▸ **EXERCISE BRIEF**
For the entries below, print exactly the lines between the line holding "CP000139_1_256, CP000139_1_3605, CP000139_1_4028" and the line holding "Dihydrofolate <=> Tetrahydrofolate. Tetrahydrofolate + NADP+", inclusive, and nothing else.

▸ **SUPPLIED RECORDS**
## Fatty acid biosynthesis, initiation (module M00082, complete in this genome)
(1) Acetyl-CoA => Malonyl-CoA. ATP + Acetyl-CoA + HCO3- <=> ADP + Orthophosphate + Malonyl-CoA (R00742, EC 6.4.1.2). Catalysed by acetyl-CoA carboxylase, biotin carboxylase subunit: Sdiek1_2885; acetyl-CoA carboxylase carboxyl transferase subunit alpha: Sdiek1_2346; acetyl-CoA carboxylase carboxyl transferase subunit beta: Sdiek1_0647; acetyl-CoA carboxylase biotin carboxyl carrier protein: Sdiek1_2886.
(2) Malonyl-CoA => Malonyl-[acyl-carrier protein]. Malonyl-CoA + Acyl-carrier protein <=> CoA + Malonyl-[acyl-carrier protein] (R01626, EC 2.3.1.39). Catalysed by [acyl-carrier-protein] S-malonyltransferase: Sdiek1_0640.
(3) From the substrate of step 1: Acetyl-CoA => Acetyl-[acyl-carrier protein]. Reaction R01624. No gene of this genome is placed on this step.
(4) Acetyl-[acyl-carrier protein] + Malonyl-[acyl-carrier protein] => Acetoacetyl-[acp]. Reaction R04355 (Sdiek1_2722, Sdiek1_0668, Sdiek1_2347), as in step 1 of module M00083.
  Alternative to steps 3-4: Acetyl-CoA + Malonyl-[acyl-carrier protein] => Acetoacetyl-[acp]. Acetyl-CoA + Malonyl-[acyl-carrier protein] <=> Acetoacetyl-[acp] + CoA + CO2 (R10707, EC 2.3.1.180). Catalysed by 3-oxoacyl-[acyl-carrier-protein] synthase III: Sdiek1_0261.

## Further reactions
  Hexadecanoic acid => Palmitoyl-CoA. ATP + Hexadecanoic acid + CoA <=> AMP + Palmitoyl-CoA + Diphosphate (R01280, EC 6.2.1.3). Catalysed by long-chain-fatty-acid---CoA ligase: Sdiek1_0169, Sdiek1_1922.
  Hexadecanoyl-[acp] => 3-Oxostearoyl-[acp]. Hexadecanoyl-[acp] + Malonyl-[acyl-carrier protein] <=> 3-Oxostearoyl-[acp] + Acyl-carrier protein + CO2 (R07762, EC 2.3.1.179, 2.3.1.41). Catalysed by 3-oxoacyl-[acyl-carrier-protein] synthase I: Sdiek1_2722; 3-oxoacyl-[acyl-carrier-protein] synthase II: Sdiek1_0668, Sdiek1_2347.
  3-Oxostearoyl-[acp] => (3R)-3-Hydroxyoctadecanoyl-[acyl-carrier protein]. 3-Oxostearoyl-[acp] + NADPH + H+ <=> (3R)-3-Hydroxyoctadecanoyl-[acyl-carrier protein] + NADP+ (R07763, EC 1.1.1.100). Catalysed by 3-oxoacyl-[acyl-carrier protein] reductase: Sdiek1_2349, Sdiek1_2713, Sdiek1_2922.
  (3R)-3-Hydroxyoctadecanoyl-[acyl-carrier protein] => (2E)-Octadecenoyl-[acp]. (3R)-3-Hydroxyoctadecanoyl-[acyl-carrier protein] <=> (2E)-Octadecenoyl-[acp] + H2O (R07764, EC 2.3.1.-, 4.2.1.-). Catalysed by 3-hydroxyacyl-[acyl-carrier-protein] dehydratase: Sdiek1_0219, Sdiek1_2710.
  (2E)-Octadecenoyl-[acp] => Octadecanoyl-[acyl-carrier protein]. (2E)-Octadecenoyl-[acp] + NADH + H+ <=> Octadecanoyl-[acyl-carrier protein] + NAD+ (R07765, EC 1.3.1.9). Catalysed by enoyl-[acyl-carrier protein] reductase I: Sdiek1_0535.

## Modules complete in this genome
  beta-Oxidation, acyl-CoA synthesis (M00086)
  Fatty acid biosynthesis, initiation (M00082)
  Fatty acid biosynthesis, elongation (M00083)
Purine catabolism in Eggerthella lenta
Subsystem of Eggerthella_lenta_DSM11767 (turnbaughlab/2022_Elenta_metabolicReconstructions), a genome-scale metabolic model of Eggerthella lenta. It holds 12 reactions and 24 genes.

1. 5aizc decarboxylase
   5-amino-1-(5-phospho-D-ribosyl)imidazole-4-carboxylate + H+ → 5-amino-1-(5-phospho-D-ribosyl)imidazole + CO2  (cytosol)
   Genes: ((Eggerthella_lenta_DSM11767.CDS.273 or Eggerthella_lenta_DSM11767.CDS.273_CDS) and unknown gene) or (Eggerthella_lenta_DSM11767.CDS.273 or Eggerthella_lenta_DSM11767.CDS.273_CDS)

2. 5-Hydroxyisourate amidohydrolase
   5-Hydroxyisourate + H2O ⇌ 5-Hydroxy-2-oxo-4-ureido-2,5-dihydro-1H-imidazole-5-carboxylate + H+  (cytosol)
   Genes: Eggerthella_lenta_DSM11767.CDS.1327 or Eggerthella_lenta_DSM11767.CDS.1327_CDS

3. adenosine hydrolase, EC 3.2.2.1, 3.2.2.7, 3.2.2.8
   Adenosine + H2O → Adenine + D-ribose  (cytosol)
   Genes: Eggerthella_lenta_DSM11767.CDS.1142 or Eggerthella_lenta_DSM11767.CDS.933_CDS or Eggerthella_lenta_DSM11767.CDS.933 or Eggerthella_lenta_DSM11767.CDS.1142_CDS

4. Purine-Nucleoside Phosphorylase (Deoxyadenosine), EC 2.4.2.1
   2-deoxyadenosine + phosphate ⇌ 2-Deoxy-D-ribose 1-phosphate + Adenine  (cytosol)
   Genes: Eggerthella_lenta_DSM11767.CDS.3340_CDS or Eggerthella_lenta_DSM11767.CDS.3340

5. Purine-Nucleoside Phosphorylase (Deoxyguanosine), EC 2.4.2.1, 2.4.2.4
   Deoxyguanosine + phosphate ⇌ 2-Deoxy-D-ribose 1-phosphate + Guanine  (cytosol)
   Genes: Eggerthella_lenta_DSM11767.CDS.3340_CDS or Eggerthella_lenta_DSM11767.CDS.3340

6. Purine-Nucleoside Phosphorylase (Deoxyinosine), EC 2.4.2.1, 2.4.2.4
   Deoxyinosine + phosphate ⇌ 2-Deoxy-D-ribose 1-phosphate + Hypoxanthine  (cytosol)
   Genes: Eggerthella_lenta_DSM11767.CDS.3340 or Eggerthella_lenta_DSM11767.CDS.3340_CDS

7. Purine-Nucleoside Phosphorylase (Inosine), EC 2.4.2.1, 2.4.2.15
   Inosine + phosphate ⇌ Hypoxanthine + alpha-D-Ribose 1-phosphate  (cytosol)
   Genes: Eggerthella_lenta_DSM11767.CDS.3340 or Eggerthella_lenta_DSM11767.CDS.3340_CDS

8. Purine-Nucleoside Phosphorylase (Guanosine), EC 2.4.2.1, 2.4.2.15
   Guanosine + phosphate ⇌ Guanine + alpha-D-Ribose 1-phosphate  (cytosol)
   Genes: Eggerthella_lenta_DSM11767.CDS.3340 or Eggerthella_lenta_DSM11767.CDS.3340_CDS

9. 5-Nucleotidase (IMP), EC 3.1.3.5, 3.1.3.99
   H2O + IMP → Inosine + phosphate  (cytosol)
   Genes: Eggerthella_lenta_DSM11767.CDS.3101_CDS or Eggerthella_lenta_DSM11767.CDS.3101

10. 5-Ureido-4-imidazole carboxylate hydrolase
   5-Ureido-4-imidazole carboxylate + H2O + 2 H+ ⇌ 4-Amino-5-imidazolecarboxylic acid + CO2 + Ammonium  (cytosol)
   Genes: Eggerthella_lenta_DSM11767.CDS.3089_CDS or Eggerthella_lenta_DSM11767.CDS.1525_CDS or Eggerthella_lenta_DSM11767.CDS.3431 or Eggerthella_lenta_DSM11767.CDS.2899_CDS or Eggerthella_lenta_DSM11767.CDS.3089 or Eggerthella_lenta_DSM11767.CDS.1525 or Eggerthella_lenta_DSM11767.CDS.2899 or Eggerthella_lenta_DSM11767.CDS.3431_CDS

11. Ureidoglycine aminohydrolase
   H2O + Ureidoglycine ⇌ Ammonium + (-)-Ureidoglycolate  (cytosol)
   Genes: Eggerthella_lenta_DSM11767.CDS.3089_CDS or Eggerthella_lenta_DSM11767.CDS.3431_CDS or Eggerthella_lenta_DSM11767.CDS.2899_CDS or Eggerthella_lenta_DSM11767.CDS.3431 or Eggerthella_lenta_DSM11767.CDS.2899 or Eggerthella_lenta_DSM11767.CDS.3089 or Eggerthella_lenta_DSM11767.CDS.1525 or Eggerthella_lenta_DSM11767.CDS.1525_CDS

12. xanthine phosphoribosyltransferase, EC 2.4.2.22, 2.4.2.8
   5-Phospho-alpha-D-ribose 1-diphosphate + Xanthine → Diphosphate + Xanthosine 5-phosphate  (cytosol)
   Genes: (Eggerthella_lenta_DSM11767.CDS.1741 or Eggerthella_lenta_DSM11767.CDS.1741_CDS) or (Eggerthella_lenta_DSM11767.CDS.2348_CDS or Eggerthella_lenta_DSM11767.CDS.2348)
BV (cumbof/muODE): ammonia assimilation cycle II
Organism: an organism or community that the file does not name
5 reactions and 7 genes.

1. glutamine synthetase, putative, EC 6.3.1.2
   ATP + NH3 + Undecaprenyl-diphospho-N-acetylmuramoyl-(N-acetylglucosamine)-L-alanyl-D-glutamyl-L-lysyl-D-alanyl-D-alanine => H+ + Phosphate + ADP + Undecaprenyl-diphospho-N-acetylmuramoyl-(N-acetylglucosamine)-L-alanyl-D-glutaminyl-L-lysyl-D-alanyl-D-alanine  (cytosol)
   Genes: CP000139_1_3605 or CP000139_1_4028

2. glutamine synthetase, putative, EC 6.3.1.2
   ATP + NH3 + Undecaprenyl-diphospho-N-acetylmuramoyl--N-acetylglucosamine-L-ala-D-glu-meso-2-6-diaminopimeloyl-D-ala-D-ala => H+ + Phosphate + ADP + Undecaprenyl-diphospho-N-acetylmuramoyl-(N-acetylglucosamine)-L-alanyl-D-glutaminyl-meso-2,6-diaminopimeloyl-D-alanyl-D-alanine  (cytosol)
   Genes: CP000139_1_3605 or CP000139_1_4028

3. L-Glutamate:NADP+ oxidoreductase (deaminating), EC 1.4.1.3, 1.4.1.4
   H2O + NADP + L-Glutamate <=> H+ + NADPH + 2-Oxoglutarate + NH3  (cytosol)
   Genes: ((CP000139_1_3665 or CP000139_1_4035) and CP000139_1_4034) or CP000139_1_250 or CP000139_1_256

4. L-Glutamate:ferredoxin oxidoreductase (transaminating), EC 1.4.7.1
   2 H+ + 2-Oxoglutarate + L-Glutamine + 2 Reducedferredoxin => 2 L-Glutamate + 2 Oxidizedferredoxin  (cytosol)
   Genes: CP000139_1_4034

5. L-Glutamate:ammonia ligase (ADP-forming), EC 6.3.1.2
   ATP + L-Glutamate + NH3 => H+ + Phosphate + ADP + L-Glutamine  (cytosol)
   Genes: CP000139_1_3605 or CP000139_1_4028

Genes: CP000139_1_3665, CP000139_1_4035, CP000139_1_4034, CP000139_1_250, CP000139_1_256, CP000139_1_3605, CP000139_1_4028
Pathway: One carbon pool by folate - Pseudomonas sp. SXM-1
KEGG pathway pssx00670
Organism: Pseudomonas sp. SXM-1 (Prokaryotes > Bacteria > other Gammaproteobacteria > Pseudomonas)
Only part of this genome's gene assignments is listed here.
Class: Metabolism > Metabolism of cofactors and vitamins

## Reactions
  5,10-Methylenetetrahydrofolate <=> 5,10-Methenyltetrahydrofolate. 5,10-Methylenetetrahydrofolate + NADP+ <=> 5,10-Methenyltetrahydrofolate + NADPH (R01220, EC 1.5.1.5). Catalysed by methylenetetrahydrofolate dehydrogenase (NADP+) / methenyltetrahydrofolate cyclohydrolase: folD (DCC84_22835).
  5,10-Methenyltetrahydrofolate <=> 10-Formyltetrahydrofolate. 5,10-Methenyltetrahydrofolate + H2O <=> 10-Formyltetrahydrofolate + H+ (R01655, EC 3.5.4.9). Catalysed by methylenetetrahydrofolate dehydrogenase (NADP+) / methenyltetrahydrofolate cyclohydrolase: folD.
  Choline => Betaine aldehyde. Choline + Acceptor <=> Betaine aldehyde + Reduced acceptor (R01025, EC 1.1.99.1). Catalysed by choline dehydrogenase: betA (DCC84_31485).
  5-Methyltetrahydrofolate <=> Tetrahydrofolate. 5-Methyltetrahydrofolate + L-Homocysteine <=> Tetrahydrofolate + L-Methionine (R00946, EC 2.1.1.13). Catalysed by 5-methyltetrahydrofolate--homocysteine methyltransferase: metH (DCC84_19585).
  Tetrahydrofolate <=> 5,10-Methylenetetrahydrofolate. [Protein]-S8-aminomethyldihydrolipoyllysine + Tetrahydrofolate <=> Dihydrolipoylprotein + 5,10-Methylenetetrahydrofolate + Ammonia (R04125, EC 2.1.2.10). Catalysed by glycine cleavage system T protein (aminomethyltransferase): gcvT (DCC84_26820), gcvT (DCC84_32465).
  Dihydrofolate <=> Tetrahydrofolate. Tetrahydrofolate + NAD+ <=> Dihydrofolate + NADH + H+ (R00936, EC 1.5.1.3). Catalysed by dihydromonapterin reductase / dihydrofolate reductase: folM (DCC84_04860).
  Dihydrofolate <=> Tetrahydrofolate. Tetrahydrofolate + NADP+ <=> Dihydrofolate + NADPH + H+ (R00939, EC 1.5.1.3). Catalysed by dihydromonapterin reductase / dihydrofolate reductase: folM.
  5,10-Methylenetetrahydrofolate => 5-Methyltetrahydrofolate. 5-Methyltetrahydrofolate + NAD+ <=> 5,10-Methylenetetrahydrofolate + NADH + H+ (R07168, EC 1.5.1.54). Catalysed by methylenetetrahydrofolate reductase (NADH): metF (DCC84_31660).
  5,10-Methenyltetrahydrofolate => Folinic acid. Folinic acid <=> 5,10-Methenyltetrahydrofolate + H2O (R02300, EC 2.1.2.10). Catalysed by glycine cleavage system T protein (aminomethyltransferase): gcvT.
  5,10-Methenyltetrahydrofolate => Tetrahydrofolate. 5'-Phosphoribosylglycinamide + 5,10-Methenyltetrahydrofolate + H2O <=> 5'-Phosphoribosyl-N-formylglycinamide + Tetrahydrofolate (R04326, EC 2.1.2.2). Catalysed by phosphoribosylglycinamide formyltransferase 1: purN (DCC84_08020).
  10-Formyltetrahydrofolate => Tetrahydrofolate. 10-Formyltetrahydrofolate + H2O <=> Formate + Tetrahydrofolate (R00944, EC 3.5.1.10). Catalysed by formyltetrahydrofolate deformylase: purU (DCC84_27075), purU (DCC84_31280).
  10-Formyltetrahydrofolate <=> Tetrahydrofolate. 10-Formyltetrahydrofolate + 5'-Phosphoribosylglycinamide <=> Tetrahydrofolate + 5'-Phosphoribosyl-N-formylglycinamide (R04325, EC 2.1.2.2). Catalysed by phosphoribosylglycinamide formyltransferase 1: purN.
  10-Formyltetrahydrofolate <=> Tetrahydrofolate. 10-Formyltetrahydrofolate + 1-(5'-Phosphoribosyl)-5-amino-4-imidazolecarboxamide <=> Tetrahydrofolate + 1-(5'-Phosphoribosyl)-5-formamido-4-imidazolecarboxamide (R04560, EC 2.1.2.3). Catalysed by phosphoribosylaminoimidazolecarboxamide formyltransferase / IMP cyclohydrolase: purH (DCC84_03235).

## Other genes on the map
  gcvP (DCC84_26805): glycine cleavage system P protein (glycine dehydrogenase) [K00281; EC 1.4.4.2]
  lpdA (DCC84_23050): dihydrolipoyl dehydrogenase [K00382; EC 1.8.1.4]
  lpdA (DCC84_24350): dihydrolipoyl dehydrogenase [K00382; EC 1.8.1.4]
  gcvH (DCC84_26800): glycine cleavage system H protein [K02437]
  gcvH (DCC84_32460): glycine cleavage system H protein [K02437]

## Modules complete in this genome
  Glycine cleavage system (M00621)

▸ **YOUR SOLUTION**
Genes: CP000139_1_3665, CP000139_1_4035, CP000139_1_4034, CP000139_1_250, CP000139_1_256, CP000139_1_3605, CP000139_1_4028
Pathway: One carbon pool by folate - Pseudomonas sp. SXM-1
KEGG pathway pssx00670
Organism: Pseudomonas sp. SXM-1 (Prokaryotes > Bacteria > other Gammaproteobacteria > Pseudomonas)
Only part of this genome's gene assignments is listed here.
Class: Metabolism > Metabolism of cofactors and vitamins

## Reactions
  5,10-Methylenetetrahydrofolate <=> 5,10-Methenyltetrahydrofolate. 5,10-Methylenetetrahydrofolate + NADP+ <=> 5,10-Methenyltetrahydrofolate + NADPH (R01220, EC 1.5.1.5). Catalysed by methylenetetrahydrofolate dehydrogenase (NADP+) / methenyltetrahydrofolate cyclohydrolase: folD (DCC84_22835).
  5,10-Methenyltetrahydrofolate <=> 10-Formyltetrahydrofolate. 5,10-Methenyltetrahydrofolate + H2O <=> 10-Formyltetrahydrofolate + H+ (R01655, EC 3.5.4.9). Catalysed by methylenetetrahydrofolate dehydrogenase (NADP+) / methenyltetrahydrofolate cyclohydrolase: folD.
  Choline => Betaine aldehyde. Choline + Acceptor <=> Betaine aldehyde + Reduced acceptor (R01025, EC 1.1.99.1). Catalysed by choline dehydrogenase: betA (DCC84_31485).
  5-Methyltetrahydrofolate <=> Tetrahydrofolate. 5-Methyltetrahydrofolate + L-Homocysteine <=> Tetrahydrofolate + L-Methionine (R00946, EC 2.1.1.13). Catalysed by 5-methyltetrahydrofolate--homocysteine methyltransferase: metH (DCC84_19585).
  Tetrahydrofolate <=> 5,10-Methylenetetrahydrofolate. [Protein]-S8-aminomethyldihydrolipoyllysine + Tetrahydrofolate <=> Dihydrolipoylprotein + 5,10-Methylenetetrahydrofolate + Ammonia (R04125, EC 2.1.2.10). Catalysed by glycine cleavage system T protein (aminomethyltransferase): gcvT (DCC84_26820), gcvT (DCC84_32465).
  Dihydrofolate <=> Tetrahydrofolate. Tetrahydrofolate + NAD+ <=> Dihydrofolate + NADH + H+ (R00936, EC 1.5.1.3). Catalysed by dihydromonapterin reductase / dihydrofolate reductase: folM (DCC84_04860).
  Dihydrofolate <=> Tetrahydrofolate. Tetrahydrofolate + NADP+ <=> Dihydrofolate + NADPH + H+ (R00939, EC 1.5.1.3). Catalysed by dihydromonapterin reductase / dihydrofolate reductase: folM.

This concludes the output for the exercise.